Paris, le samedi 30 mai 2020 – « Prévenir l'utilisation du tabac et de la nicotine chez les jeunes et les protéger de la manipulation mise en place par les industriels du tabac ». Tel est le thème choisi cette année par l’OMS pour la journée mondiale sans tabac organisée le 31 mai. Cette préoccupation fait certainement écho à ce que certains ont appelé « l’épidémie » de vapotage chez les jeunes américains, qui voit certains d’entre eux être exposés à des teneurs quotidiennes en nicotine parfois supérieures à leurs aînés fumeurs de cigarettes traditionnelles. Cette situation épidémiologique américaine associée à des dérives inquiétantes liées à un détournement et à un mésusage des cigarettes électroniques a jeté le discrédit sur ce dispositif que certains en Europe et notamment en Grande-Bretagne considèrent pourtant comme un outil de sevrage majeur. Ce contraste marque une différence claire entre l’Europe et les Etats-Unis, différence dont le rappel apparait essentiel à l’heure où la lutte contre le tabagisme doit s’imposer après une période de confinement où les messages de prévention ont été moins facilement diffusés et où les habitudes délétères ont pu reprendre.

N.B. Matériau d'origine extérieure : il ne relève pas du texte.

Cardiolipin Biosynthesis CL(14:1(11Z)/20:1(13Z)/14:1(11Z)/20:1(13Z)) (SMP0009472, PW010330)

Organism: Saccharomyces cerevisiae
Category: Metabolic

Description
The biosynthesis of cardiolipin (CL) begins in the endoplasmic reticulum. Glycerone phosphate interacts with an NADPH resulting in the release of NADP and glycerol 3-phosphate. Glycerol 3-phosphate reacts with glycerol-3-phosphate O-acyltransferase resulting in the release of 1-acyl-sn-glycerol 3-phosphate (lysophosphatidic acid or LysoPA). The resulting compound reacts with an acyl-CoA via lysophosphatidate acyltransferase, resulting in the release of a phosphatidic acid (PA or 1,2-diacyl-sn-glycerol 3-phosphate). Phosphatidic acid is transported to the mitochondrial outer membrane. Once in, it gets transported into the mitochondrial inner membrane. The phosphatidic acid reacts with cytidine triphosphate through a phosphatidate cytidyltransferase resulting in the release of a CDP-diacylglycerol (CDP-DG). The resulting compound reacts with a glycerol 3-phosphate through a CDP-diacylglycerol-glycerol-3-phosphate 3-phosphatidyltransferase resulting in the release of cytidine monophosphate and phosphatidylglycerophosphate (PGP). PGP reacts with phosphatidylglycerophosphatase GEP4 resulting in the release of phosphatidylglycerol (PG). PG reacts with a CDP-DG through a cardiolipin synthase resulting in the release of CL and cytidine monophosphate. Cardiolipin remodelling begins with the removal of an acyl chain to form 1-monolysocardiolipin (1-MLCL) via the lipase Cld1p. This is followed by the enzyme Taz1p transferring an acyl chain from a phospholipid (e.g. phosphatidylcholine) to reform cardiolipin.

Steps
1. Hydrogen Ion + Glycerone phosphate + NADPH => NADP + Glycerol 3-phosphate
2. (2E)-Hexadecenoyl-CoA + Glycerol 3-phosphate => Coenzyme A + 1-palmitoylglycerol 3-phosphate; enzyme: Glycerol-3-phosphate O-acyltransferase (GPT2, SCT1)
3. Palmityl-CoA + 1-palmitoylglycerol 3-phosphate => Coenzyme A + PA(14:1(11Z)/20:1(13Z)); enzyme: oleoyl-CoA: lysophosphatidate acyltransferase (LOA1, ALE1, TGL4, SLC1, TGL5)
4. Transport: PA(14:1(11Z)/20:1(13Z)) [Mitochondrial Outer Membrane] => PA(14:1(11Z)/20:1(13Z)) [Inner Membrane]; transporter: Ups1/Mdm35p heterodimer (UPS1, MDM35)
5. Transport: PA(14:1(11Z)/20:1(13Z)) [Endoplasmic Reticulum] => PA(14:1(11Z)/20:1(13Z)) [Mitochondrial Outer Membrane]; transporter: ERMES COMPLEX (MMM1, MDM12, MDM10, MDM34)
6. Cytidine triphosphate + PA(14:1(11Z)/20:1(13Z)) + Hydrogen Ion => CDP-DG(14:1(11Z)/20:1(13Z)) + Pyrophosphate; enzyme: Phosphatidate cytidylyltransferase (CDS1, TAM41); EC 2.7.7.41
7. CDP-DG(14:1(11Z)/20:1(13Z)) + Glycerol 3-phosphate => Cytidine monophosphate + Hydrogen Ion + PGP(14:1(11Z)/20:1(13Z)); enzyme: CDP-diacylglycerol--glycerol-3-phosphate 3-phosphatidyltransferase (PGS1); EC 2.7.8.5
8. Water + PGP(14:1(11Z)/20:1(13Z)) => PG(14:1(11Z)/20:1(13Z)) + Phosphate; enzyme: Phosphatidylglycerophosphatase GEP4, mitochondrial (GEP4); EC 3.1.3.27
9. PG(14:1(11Z)/20:1(13Z)) + CDP-DG(14:1(11Z)/20:1(13Z)) => Cytidine monophosphate + CL(14:1(11Z)/20:1(13Z)/14:1(11Z)/20:1(13Z)) + Hydrogen Ion; enzyme: Cardiolipin synthase (CMP-forming) (CRD1); EC 2.7.8.41
10. CL(14:1(11Z)/20:1(13Z)/14:1(11Z)/20:1(13Z)) => CL(14:1(11Z)/20:1(13Z)/14:1(11Z)/20:1(13Z)) (the change is not specified)
11. CL(14:1(11Z)/20:1(13Z)/14:1(11Z)/20:1(13Z)) => 1-MLCL(0:0/16:0/16:0/16:0); enzyme: lipase Cldp1 (CENPK1137D_3078)
12. 1-MLCL(0:0/16:0/16:0/16:0) => 2-MLCL(16:0/16:0/16:0/0:0)
13. 2-MLCL(16:0/16:0/16:0/0:0) => 2-MLCL(16:0/16:0/16:0/0:0) (the change is not specified)
14. 2-MLCL(16:0/16:0/16:0/0:0) => CL(14:1(11Z)/20:1(13Z)/14:1(11Z)/20:1(13Z)); enzyme: transacylase Taz1p (CENPK1137D_1833)

Proteins
Glycerol-3-phosphate O-acyltransferase 2 (GPT2, P36148); Glycerol-3-phosphate O-acyltransferase 1 (SCT1, P32784); acyl-CoA:lyso-phospholipid acyltransferase (ALE1, Q08548); Probable 1-acyl-sn-glycerol-3-phosphate acyltransferase (SLC1, P33333); Lipase 4 (TGL4, P36165); Lysophosphatidic acid:oleoyl-CoA acyltransferase 1 (LOA1, Q06508); Lipase 5 (TGL5, Q12043); CDP-diacylglycerol--glycerol-3-phosphate 3-phosphatidyltransferase (PGS1, P25578); Phosphatidate cytidylyltransferase, mitochondrial (TAM41, P53230); Phosphatidylglycerophosphatase GEP4, mitochondrial (GEP4, P38812); Protein UPS1, mitochondrial (UPS1, Q05776); Mitochondrial distribution and morphology protein 34 (MDM34, P53083); Phosphatidate cytidylyltransferase (CDS1, P38221); Mitochondrial distribution and morphology protein 35 (MDM35, O60200); Maintenance of mitochondrial morphology protein 1 (MMM1, P41800); Mitochondrial distribution and morphology protein 10 (MDM10, P18409); Mitochondrial distribution and morphology protein 12 (MDM12, Q92328); Cardiolipin synthase (CMP-forming) (CRD1, Q07560); lipase Cldp1 (CENPK1137D_3078, N1P9W4); transacylase Taz1p (CENPK1137D_1833, N1NWI7)

Metabolites
(2E)-Hexadecenoyl-CoA; 1-MLCL(0:0/16:0/16:0/16:0); 1-palmitoylglycerol 3-phosphate; 2-MLCL(16:0/16:0/16:0/0:0); CDP-DG(14:1(11Z)/20:1(13Z)); CL(14:1(11Z)/20:1(13Z)/14:1(11Z)/20:1(13Z)); Coenzyme A; Cytidine monophosphate; Cytidine triphosphate; Glycerol 3-phosphate; Glycerone phosphate; Hydrogen Ion; NADP; NADPH; PA(14:1(11Z)/20:1(13Z)); PG(14:1(11Z)/20:1(13Z)); PGP(14:1(11Z)/20:1(13Z)); Palmityl-CoA; Phosphate; Pyrophosphate; Water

C’est ce que nous rappelle le docteur Sébastien Roux, directeur du Centre de recherche et d’innovation pour la vape (organisme auxquels participent des fabricants de cigarette électronique).

Par le Dr Sébastien Roux*

Dans l’optique de la journée mondiale contre le tabac, instaurée par l’OMS (Organisation Mondiale de la Santé), il est indispensable d’apporter quelques clarifications sur les nombreuses polémiques autour de l’efficacité de la cigarette électronique comme outil de sevrage tabagique.  D'autant plus que cette année, la journée mondiale sans tabac présente la particularité de se dérouler après une période de confinement lourde en conséquence pour la santé publique, y compris dans l’Hexagone. C’est ce que vient confirmer la nouvelle enquête de l’agence sanitaire Santé Publique France qui a étudié l’impact du confinement sur la consommation des Français. Il en ressort que, plus d'un quart des fumeurs a fumé davantage durant le confinement. Motifs invoqués de cette augmentation de la consommation de tabac : l'ennui, le manque d'activité, ou encore le stress ressenti durant cette période inhabituelle.

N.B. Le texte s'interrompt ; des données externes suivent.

Pyrimidine catabolism in Staphylococcus epidermidis NIHLM021
Subsystem of AGORA2 Staphylococcus epidermidis NIHLM021, a genome-scale metabolic model of Staphylococcus epidermidis NIHLM021, version 2.01. It holds 13 reactions and 16 genes.

reaction | equation | compartment | EC | gene rule | PMID
ATP:2-deoxy-5-hydroxymethylcytidine-5-diphosphate phosphotransferase | 2-Deoxy-5-hydroxymethylcytidine-5-diphosphate + ATP ⇌ 2-Deoxy-5-hydroxymethylcytidine-5-triphosphate + ADP | cytosol | - | ndk [WP_001831235.1] | -
dCTP aminohydrolase (dUMP-forming) | dCTP + 2 Water → dUMP + Ammonium + Diphosphate | cytosol | - | HMPREF9982_RS07170 or cdd [WP_001830967.1] | -
Deoxycytidine Deaminase | Deoxycytidine + Water + proton → Deoxyuridine + Ammonium | cytosol | 3.5.4.5 | (cdd [WP_001830967.1] or HMPREF9982_RS07170) or HMPREF9982_RS09935 | -
Dihydropyrimidinase (5, 6-Dihydrouracil) | 5,6-dihydrouracil + Water → N-carbamoyl-beta-alaninate + proton | cytosol | 3.5.2.2 | HMPREF9982_RS06550 or HMPREF9982_RS03280 | -
DUTP Diphosphatase | dUTP + Water → dUMP + proton + Diphosphate | cytosol | 3.6.1.-, 3.6.1.23, 3.6.1.9 | HMPREF9982_RS08770 or (HMPREF9982_RS10340 or EQW00_RS10365 [WP_001832082.1]) | -
5, 6-Dihydrouracil:NAD+ Oxidoreductase | 5,6-dihydrouracil + Nicotinamide adenine dinucleotide → proton + Nicotinamide adenine dinucleotide - reduced + uracil | cytosol | 1.3.1.1 | EQW00_RS07430 [WP_001831297.1] or HMPREF9982_RS04255 | -
Pyrimidine-Nucleoside Phosphorylase (Uracil) | hydrogenphosphate + Uridine ⇌ alpha-D-Ribose 1-phosphate + uracil | cytosol | 2.4.2.2, 2.4.2.3 | WP_002487880.1 or HMPREF9982_RS01040 | -
pyrimidine nucleoside phosphorylase cytosine | cytosine + alpha-D-Ribose 1-phosphate ⇌ Cytidine + hydrogenphosphate | cytosol | 2.4.2.2 | HMPREF9982_RS01040 or WP_002487880.1 | -
Cytidine Deaminase | Cytidine + Water + proton → Ammonium + Uridine | cytosol | 3.5.4.5 | (cdd [WP_001830967.1] or HMPREF9982_RS07170) or HMPREF9982_RS09935 | -
5, 6-Dihydrothymine:NAD+ Oxidoreductase | proton + Nicotinamide adenine dinucleotide - reduced + Thymine → 5,6-dihydrothymine + Nicotinamide adenine dinucleotide | cytosol | 1.3.1.1 | HMPREF9982_RS04255 or EQW00_RS07430 [WP_001831297.1] | -
Dihydropyrimidinase (Dihydrothymine) | 5,6-dihydrothymine + Water → 3-Ureidoisobutyrate + proton | cytosol | 3.5.2.2 | HMPREF9982_RS06550 or HMPREF9982_RS03280 | -
ATP:Deoxycitidine 5-Phosphotransferase | ATP + Deoxycytidine → ADP + dCMP + proton | cytosol | 2.7.1.74 | EQW00_RS11010 [WP_001832291.1] | -
dCMP deaminase irreversible | dCMP + Water + proton → dUMP + Ammonium | cytosol | - | HMPREF9982_RS07070 or EQW00_RS06305 [WP_001831274.1] | -

Genes: ndk, cdd, HMPREF9982_RS07170, HMPREF9982_RS09935, HMPREF9982_RS07070, EQW00_RS06305, HMPREF9982_RS06550, HMPREF9982_RS03280, HMPREF9982_RS08770, HMPREF9982_RS10340, EQW00_RS10365, HMPREF9982_RS01040, WP_002487880.1, EQW00_RS07430, HMPREF9982_RS04255, EQW00_RS11010
AGORA2 Streptococcus agalactiae CCUG 29376: Cholesterol metabolism
Organism: Streptococcus agalactiae CCUG 29376
4 reactions and 3 genes.

- Dimethylallyl diphosphate + Isopentenyl diphosphate -> Geranyl diphosphate + Diphosphate in the cytosol. Dimethylallyltranstransferase (EC 2.5.1.1), encoded by unknown genes and SAG0055_RS116870. Rhea 22411; KEGG R01658; MetaNetX MNXR97512.
- Geranyl diphosphate + Isopentenyl diphosphate -> Farnesyl diphosphate + Diphosphate in the cytosol. Geranyltranstransferase (EC 2.5.1.10), encoded by unknown genes and SAG0055_RS116870 and unknown gene) or SAG0055_RS116870. Rhea 19364; KEGG R02003; MetaNetX MNXR99634.
- Farnesyl diphosphate + Isopentenyl diphosphate -> 2-trans,6-trans,10-trans-geranylgeranyl diphosphate(3-) + Diphosphate in the cytosol. Farnesyltranstransferase (EC 2.5.1.29), encoded by SAG0055_RS113765. MetaNetX MNXR55435.
- Farnesyl diphosphate + Isopentenyl diphosphate -> Diphosphate + trans,trans,cis-Geranylgeranyl diphosphate in the cytosol. Farnesyltranstransferase (Trans, Trans, Cis-Geranylgeranyl Diphosphate-Generating) (EC 2.5.1.-), encoded by SAG0055_RS112905. MetaNetX MNXR99666.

Un contexte qui nous rappelle l’importance de ne pas se tromper d’ennemi et de bien faire la différence entre la cigarette, et la e-cigarette. Dans le cas de la cigarette traditionnelle, la combustion du tabac produit de nombreuses substances toxiques pour l'organisme dont le monoxyde de carbone, les goudrons et des métaux lourds. La cigarette contient également d’autres produits chimiques, pour renforcer l’addiction, qui sont également très dangereux pour la santé.  La e-cigarette, elle, ne contient pas de tabac et ne génère pas de combustion, elle produit essentiellement un aérosol composé majoritairement de propylène glycol et de nicotine (20mg/mL vaporisé maximum en Europe). Des éléments qu’il apparaît essentiel de préciser tout en rappelant que l’objectif de la e-cigarette est l’arrêt du tabac à travers une réduction progressive du dosage en nicotine, produit certes addictif mais non cancérigène.

La question sur le bénéfice/risque de la cigarette électronique se pose désormais, tant au sein de la communauté scientifique que pour les autorités et pour l’opinion publique, surtout après les craintes de l’été 2019 liées aux conséquences dramatiques de certaines pratiques déviantes aux Etats-Unis. Une démarcation apparaît clairement aujourd’hui concernant la cigarette électronique entre l’Europe, France en tête, et l’Amérique.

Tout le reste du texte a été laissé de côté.